Sadly the First World War not only eventually halts the printing of The Passing Hour in 1917 but it puts a stop to sports at SDA. Many of the fit and able male staff leave to fight for King and country while nurses and doctors leave to administer to the troops and The Passing Hour is, instead, filled with news of these men and women with letters both from the front and from staff home on leave.

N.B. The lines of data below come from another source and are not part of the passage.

AGORA2 Escherichia coli KTE65, a genome-scale metabolic model of Escherichia coli KTE65: subsystems with one or two reactions

Toluene degradation
- (Hydroxymethylphenyl)succinyl-CoA + NAD+ <=> Benzoylsuccinyl-CoA + H+ + NADH in the cytosol. (3S)-3-Hydroxyacyl-CoA:NAD+ oxidoreductase, encoded by A1U3_RS04380 or A1U3_RS12645.
- 4-Methylmuconolactone <=> 3-Methylmuconolactone in the cytosol. 4-Carboxymethyl-4-methylbut-2-en-1,4-olide methylmutase, encoded by WP_001298348.1.

Carbon fixation pathways in prokaryotes
- 3-hydroxypropanoyl-CoA(4-) <=> H2O + acryloyl-CoA(4-) in the cytosol. 3-Hydroxypropionyl-CoA hydro-lyase, encoded by (A1U3_RS12645 or A1U3_RS04380 or WP_001059070.1) or (WP_001069461.1 or A1U3_RS15425).

Glycine, serine and threonine metabolism
- 2-Aminobut-2-enoate + H2O <=> 2-Oxobutanoate + Ammonium in the cytosol. 2-Aminobut-2-enoate aminohydrolase (spontaneous), encoded by A1U3_RS15100.

Ether lipid metabolism
- Acyl coenzyme A + 1-Alkenylglycerophosphocholine <=> Choline plasmalogen + CoA + H+ in the cytosol. Acyl-CoA:1-O-alk-1-enyl-glycero-3-phosphocholine 2-O-acyltransferase, encoded by WP_001213847.1.

Atrazine degradation
- Biuret + H2O <=> Allophanate + Ammonium in the cytosol. biuret amidohydrolase, encoded by WP_000114984.1 or A1U3_RS07375.
- Biuret + H2O + H+ <=> CO2 + Ammonium + Urea in the cytosol. Biuret amidohydrolase, encoded by A1U3_RS07375 or WP_000114984.1.

Transport, extracellular
- Benzamide [extracellular space] <=> Benzamide [periplasm]. Benzamide diffusion extracellular to periplasm, no gene assigned.

C5-branched dibasic acid metabolism
- (3S)-Citryl-CoA <=> Acetyl-CoA + H+ + Oxaloacetate in the cytosol. (3S)-citryl-CoA oxaloacetate-lyase (acetyl-CoA-forming), encoded by A1U3_RS19615 or WP_000478684.1.

Oxidative phosphorylation
- 2 Ferrocytochrome C + Hydrogen peroxide + 2 H+ => 2 Ferricytochrome c + 2 H2O in the cytosol. Cytochrome c peroxidase (EC 1.11.1.5), encoded by WP_000784839.1.
- H2O + Diphosphate => H+ + 2 phosphate in the cytosol. Inorganic Diphosphatase (EC 3.6.1.1), encoded by A1U3_RS02010 or WP_000055072.1.

Biosynthesis of siderophore group nonribosomal peptides
- H2O + Isochorismate => 2,3-Dihydro-2,3-dihydroxybenzoate + Pyruvate in the cytosol. isochorismatase (EC 3.3.2.1), encoded by A1U3_RS21935 or A1U3_RS04490.
- 2,3-Dihydro-2,3-dihydroxybenzoate + NAD+ <=> 2,3-Dihydroxybenzoate + H+ + NADH in the cytosol. 2,3-dihydro-2,3-dihydroxybenzoate dehydrogenase (EC 1.3.1.28), encoded by A1U3_RS21930.

Nicotine degradation
- 2,3-Dimethylmalate <=> Propionate + Pyruvate in the cytosol. 2,3-Dimethylmalate pyruvate-lyase, encoded by WP_000639996.1.

Diterpenoid biosynthesis
- 2-Oxoglutarate + Gibberellin A9 + O2 <=> CO2 + Gibberellin A4 + Succinate in the cytosol. (Gibberellin-9),2-oxoglutarate:oxygen oxidoreductase (3beta-hydroxylating), encoded by WP_000004062.1.
- 2-Oxoglutarate + Gibberellin 20 + O2 => CO2 + Gibberellin 1 + Succinate in the cytosol. (Gibberellin-20),2-oxoglutarate:oxygen oxidoreductase (3beta-hydroxylating), encoded by WP_000004062.1.

Heparan sulfate degradation
- H2O + Lactulose => D-Fructose + D-Galactose in the cytosol. B-galactosidase (Lactulose), encoded by 1182672.3.134_12.peg or 1182672.3.3349_12.peg.

tRNA Charging
- L-Glutamyl-tRNA(Glu) + H+ + NADPH => L-Glutamate 1-semialdehyde + NADP+ + tRNA (Glu) in the cytosol. glutamyl-tRNA reductase (EC 1.2.1.70), encoded by A1U3_RS18825 or WP_000173201.1.
- ATP + L-glutamate + tRNA (Glu) => AMP + L-Glutamyl-tRNA(Glu) + Diphosphate in the cytosol. Glutamyl-tRNA synthetase (EC 6.1.1.17), encoded by A1U3_RS12165.

Glycosphingolipid metabolism
- gibberellin A1(1-) + H2O => GA2 + D-Galactose in the cytosol. Beta-Galactosidase (EC 3.2.1.23), encoded by A1U3_RS23310 or WP_000177872.1.

Arachidonic acid metabolism
- 5(S)-HPETE(1-) + 2 Reduced glutathione => 5(S)-HETE + Oxidized glutathione + H2O in the cytosol. Glutathione Peroxidase (EC 1.11.1.9), encoded by A1U3_RS16065 or WP_001154198.1.

Bile acid synthesis
- 3a,7a-Dihydroxy-5b-24-oxocholestanoyl-CoA + CoA => chenodeoxycholoyl coenzyme a + Propanoyl-CoA in the cytosol. Propanoyl Coenzyme A C-Acyltransferase cytosolic, encoded by A1U3_RS23320 or WP_001350624.1.
- NAD+ + 5beta-cholestane-3alpha,7alpha,26-triol <=> H+ + NADH + 3alpha,7alpha-dihydroxy-5beta-cholestan-26-al in the cytosol. Alcohol Dehydrogenase Bile Acid Biosynthesis, encoded by A1U3_RS04250 or WP_000234743.1 or WP_001058819.1 or A1U3_RS23380 or WP_000135343.1 or A1U3_RS05830 or A1U3_RS21560 or A1U3_RS18675 or WP_000645197.1 or A1U3_RS01805 or A1U3_RS17000 or WP_000061766.1 or WP_000737377.1.

Histone phosphorylation
- Protein serine <=> [Protein]-D-serine in the cytosol. [Protein]-L-serine epimerase, encoded by WP_000201829.1 or A1U3_RS03770.
- ATP + Protein histidine => ADP + H+ + Protein N-pros-phosphohistidine in the cytosol. ATP:protein-L-histidine N(pi)-phosphotransferase, encoded by A1U3_RS08145 or A1U3_RS02635 or WP_000095707.1 or A1U3_RS12860.

Limonene and pinene degradation
- cis-2-Methyl-5-isopropylhexa-2,5-dienal + H2O + NAD+ <=> cis-2-Methyl-5-isopropylhexa-2,5-dienoic acid + 2 H+ + NADH in the cytosol. cis-2-Methyl-5-isopropylhexa-2,5-dienal dehydrogenase, encoded by A1U3_RS06625 or WP_001289178.1 or WP_000799949.1.
- H2O + NAD+ + trans-2-Methyl-5-isopropylhexa-2,5-dienal <=> 2 H+ + NADH + trans-2-Methyl-5-isopropylhexa-2,5-dienoic acid in the cytosol. trans-2-Methyl-5-isopropylhexa-2,5-dienal dehydrogenase, encoded by WP_001289178.1 or A1U3_RS06625 or WP_000799949.1.

Naphthalene degradation
- 2-Methylnaphthalene + Fumarate => Naphthyl-2-methyl-succinic acid in the cytosol. Spore photoproduct lyase (EC 4.1.99.-), encoded by WP_001076989.1.
- Naphthyl-2-methyl-succinic acid + Succinyl-CoA <=> Naphthyl-2-methyl-succinyl-CoA + Succinate in the cytosol. Acetyl-CoA:acetoacetyl-CoA transferase, alpha subunit (EC 2.8.3.8) (EC 2.8.3.-), encoded by (A1U3_RS16145 or A1U3_RS03325 or A1U3_RS13205) and (A1U3_RS13210 or A1U3_RS16145 or A1U3_RS03325).

D-Arginine and D-ornithine metabolism
- Ornithine <=> D-ornithinium(1+) in the cytosol. Ornithine racemase, encoded by A1U3_RS12645 or A1U3_RS04380.

Cyanoamino acid metabolism
- (Z)-Phenylacetaldehyde oxime <=> Benzyl cyanide + H2O in the cytosol. (Z)-phenylacetaldehyde-oxime hydro-lyase, encoded by WP_000197868.1 or A1U3_RS03310 or A1U3_RS18940.

CoA catabolism
- H2O + pantetheine => cysteaminium + (R)-Pantothenate in the cytosol. (R)-Pantetheine Amidohydrolase (EC 3.5.1.92), encoded by WP_000368521.1 or A1U3_RS15915.
- N-[(R)-pantothenoyl]-L-cysteinate + ATP <=> N-((R)-4-Phosphopantothenoyl)-L-cysteine + ADP + H+ in the cytosol. ATP:Pantothenate 4-Phosphotransferase (EC 2.7.1.33), encoded by A1U3_RS03735.

Lipoate metabolism
- ATP + Lipoate <=> lipoyl-AMP(1-) + Diphosphate in the cytosol. RE1944 (EC 2.3.1.65), encoded by A1U3_RS01070 or A1U3_RS01075.

Isoquinoline alkaloid biosynthesis
- 1,2-Dehydroreticulinium + NADPH <=> NADP+ + (R)-Reticuline in the cytosol. (R)-reticuline:NADP+ oxidoreductase, encoded by A1U3_RS06225.
- S-Adenosyl-L-methionine + Phospholipid olefinic fatty acid <=> S-Adenosyl-L-homocysteine + H+ + Phospholipid methylene fatty acid in the cytosol. S-Adenosyl-L-methionine:unsaturated-phospholipid methyltransferase, encoded by A1U3_RS04435.

Carbon fixation in photosynthetic organisms
- H2O + Sedoheptulose 1,7-bisphosphate => phosphate + Sedoheptulose 7-phosphate in the cytosol. Sedoheptulose 1,7-bisphosphate 1-phosphohydrolase, encoded by A1U3_RS14190.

In 1915, it is reported that Dr Chisholm has managed to rustle up enough folk for just two teams to play each other at cricket and bowling on Saturdays but this is all that’s left in The Passing Hour of SDA’s previous enthusiasm for sports.
Nevertheless, we do have accounts of staff still playing regular matches against other hospitals in the 1980s and an oral history project conducted by Scotspeak in 1998 with patients and staff at SDA – then named Bellsdyke – shows that patients still ran in races and football and cricket were still played regularly – there’s even a mention of badminton!
But where does the fellow at wicket come in I should like to know, particularly with those fast erratic bowlers who send a ball in as if it were a shot from a gatling-gun. Take me for example. I want to play cricket, and my girl wants me to play. She says it’s such a nice, manly, athletic game. But, I give you my word, after these few weeks’ play, I am blue spots all over. As if I had been painted like one of my own early ancestors, and had only succeeded in washing it off in patches.